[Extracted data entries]
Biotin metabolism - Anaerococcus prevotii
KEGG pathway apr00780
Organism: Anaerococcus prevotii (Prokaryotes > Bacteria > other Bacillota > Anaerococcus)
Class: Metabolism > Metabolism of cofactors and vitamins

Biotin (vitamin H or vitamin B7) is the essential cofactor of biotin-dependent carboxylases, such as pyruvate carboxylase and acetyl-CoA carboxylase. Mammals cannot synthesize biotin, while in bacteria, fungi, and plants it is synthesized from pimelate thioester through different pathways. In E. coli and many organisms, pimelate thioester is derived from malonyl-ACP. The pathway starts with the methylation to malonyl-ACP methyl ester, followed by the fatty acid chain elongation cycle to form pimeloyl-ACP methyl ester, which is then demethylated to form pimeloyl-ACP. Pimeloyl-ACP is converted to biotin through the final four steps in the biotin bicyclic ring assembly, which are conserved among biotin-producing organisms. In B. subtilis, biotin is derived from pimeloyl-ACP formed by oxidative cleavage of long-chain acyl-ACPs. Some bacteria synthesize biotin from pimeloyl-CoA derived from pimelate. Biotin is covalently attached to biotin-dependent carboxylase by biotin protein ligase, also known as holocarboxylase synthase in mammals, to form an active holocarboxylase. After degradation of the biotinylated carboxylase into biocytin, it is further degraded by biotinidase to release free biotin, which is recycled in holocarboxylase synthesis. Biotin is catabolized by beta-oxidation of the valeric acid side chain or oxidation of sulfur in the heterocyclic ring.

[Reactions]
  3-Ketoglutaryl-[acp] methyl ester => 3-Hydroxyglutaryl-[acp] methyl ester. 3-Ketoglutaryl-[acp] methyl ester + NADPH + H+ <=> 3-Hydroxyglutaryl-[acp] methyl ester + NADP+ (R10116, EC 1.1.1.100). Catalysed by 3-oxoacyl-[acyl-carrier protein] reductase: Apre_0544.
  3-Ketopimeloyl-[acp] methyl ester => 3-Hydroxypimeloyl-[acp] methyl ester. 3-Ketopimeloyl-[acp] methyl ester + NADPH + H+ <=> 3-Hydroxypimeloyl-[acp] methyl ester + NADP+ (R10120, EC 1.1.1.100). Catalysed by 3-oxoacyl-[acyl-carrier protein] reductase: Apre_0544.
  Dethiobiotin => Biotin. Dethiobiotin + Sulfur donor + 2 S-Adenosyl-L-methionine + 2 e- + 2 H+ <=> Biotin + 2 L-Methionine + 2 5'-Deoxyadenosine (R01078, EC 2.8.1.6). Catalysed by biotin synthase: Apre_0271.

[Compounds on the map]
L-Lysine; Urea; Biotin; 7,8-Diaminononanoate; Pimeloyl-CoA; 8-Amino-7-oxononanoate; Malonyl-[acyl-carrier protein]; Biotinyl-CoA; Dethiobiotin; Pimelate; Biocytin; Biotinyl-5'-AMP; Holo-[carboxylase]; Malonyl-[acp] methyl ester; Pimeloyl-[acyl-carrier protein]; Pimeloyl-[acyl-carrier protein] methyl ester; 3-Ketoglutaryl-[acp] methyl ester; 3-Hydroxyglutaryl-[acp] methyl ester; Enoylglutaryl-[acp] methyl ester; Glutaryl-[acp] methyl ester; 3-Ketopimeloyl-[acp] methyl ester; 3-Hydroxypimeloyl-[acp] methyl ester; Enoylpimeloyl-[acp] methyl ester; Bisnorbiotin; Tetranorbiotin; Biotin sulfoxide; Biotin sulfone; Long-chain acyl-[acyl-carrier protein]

WHAT IS REQUIRED: The lines needed run from the first line of the data through the line containing "3-Ketopimeloyl-[acp] methyl ester =>"; give them again exactly and nothing else.

TASK RESULT:
Biotin metabolism - Anaerococcus prevotii
KEGG pathway apr00780
Organism: Anaerococcus prevotii (Prokaryotes > Bacteria > other Bacillota > Anaerococcus)
Class: Metabolism > Metabolism of cofactors and vitamins

Biotin (vitamin H or vitamin B7) is the essential cofactor of biotin-dependent carboxylases, such as pyruvate carboxylase and acetyl-CoA carboxylase. Mammals cannot synthesize biotin, while in bacteria, fungi, and plants it is synthesized from pimelate thioester through different pathways. In E. coli and many organisms, pimelate thioester is derived from malonyl-ACP. The pathway starts with the methylation to malonyl-ACP methyl ester, followed by the fatty acid chain elongation cycle to form pimeloyl-ACP methyl ester, which is then demethylated to form pimeloyl-ACP. Pimeloyl-ACP is converted to biotin through the final four steps in the biotin bicyclic ring assembly, which are conserved among biotin-producing organisms. In B. subtilis, biotin is derived from pimeloyl-ACP formed by oxidative cleavage of long-chain acyl-ACPs. Some bacteria synthesize biotin from pimeloyl-CoA derived from pimelate. Biotin is covalently attached to biotin-dependent carboxylase by biotin protein ligase, also known as holocarboxylase synthase in mammals, to form an active holocarboxylase. After degradation of the biotinylated carboxylase into biocytin, it is further degraded by biotinidase to release free biotin, which is recycled in holocarboxylase synthesis. Biotin is catabolized by beta-oxidation of the valeric acid side chain or oxidation of sulfur in the heterocyclic ring.

[Reactions]
  3-Ketoglutaryl-[acp] methyl ester => 3-Hydroxyglutaryl-[acp] methyl ester. 3-Ketoglutaryl-[acp] methyl ester + NADPH + H+ <=> 3-Hydroxyglutaryl-[acp] methyl ester + NADP+ (R10116, EC 1.1.1.100). Catalysed by 3-oxoacyl-[acyl-carrier protein] reductase: Apre_0544.
  3-Ketopimeloyl-[acp] methyl ester => 3-Hydroxypimeloyl-[acp] methyl ester. 3-Ketopimeloyl-[acp] methyl ester + NADPH + H+ <=> 3-Hydroxypimeloyl-[acp] methyl ester + NADP+ (R10120, EC 1.1.1.100). Catalysed by 3-oxoacyl-[acyl-carrier protein] reductase: Apre_0544.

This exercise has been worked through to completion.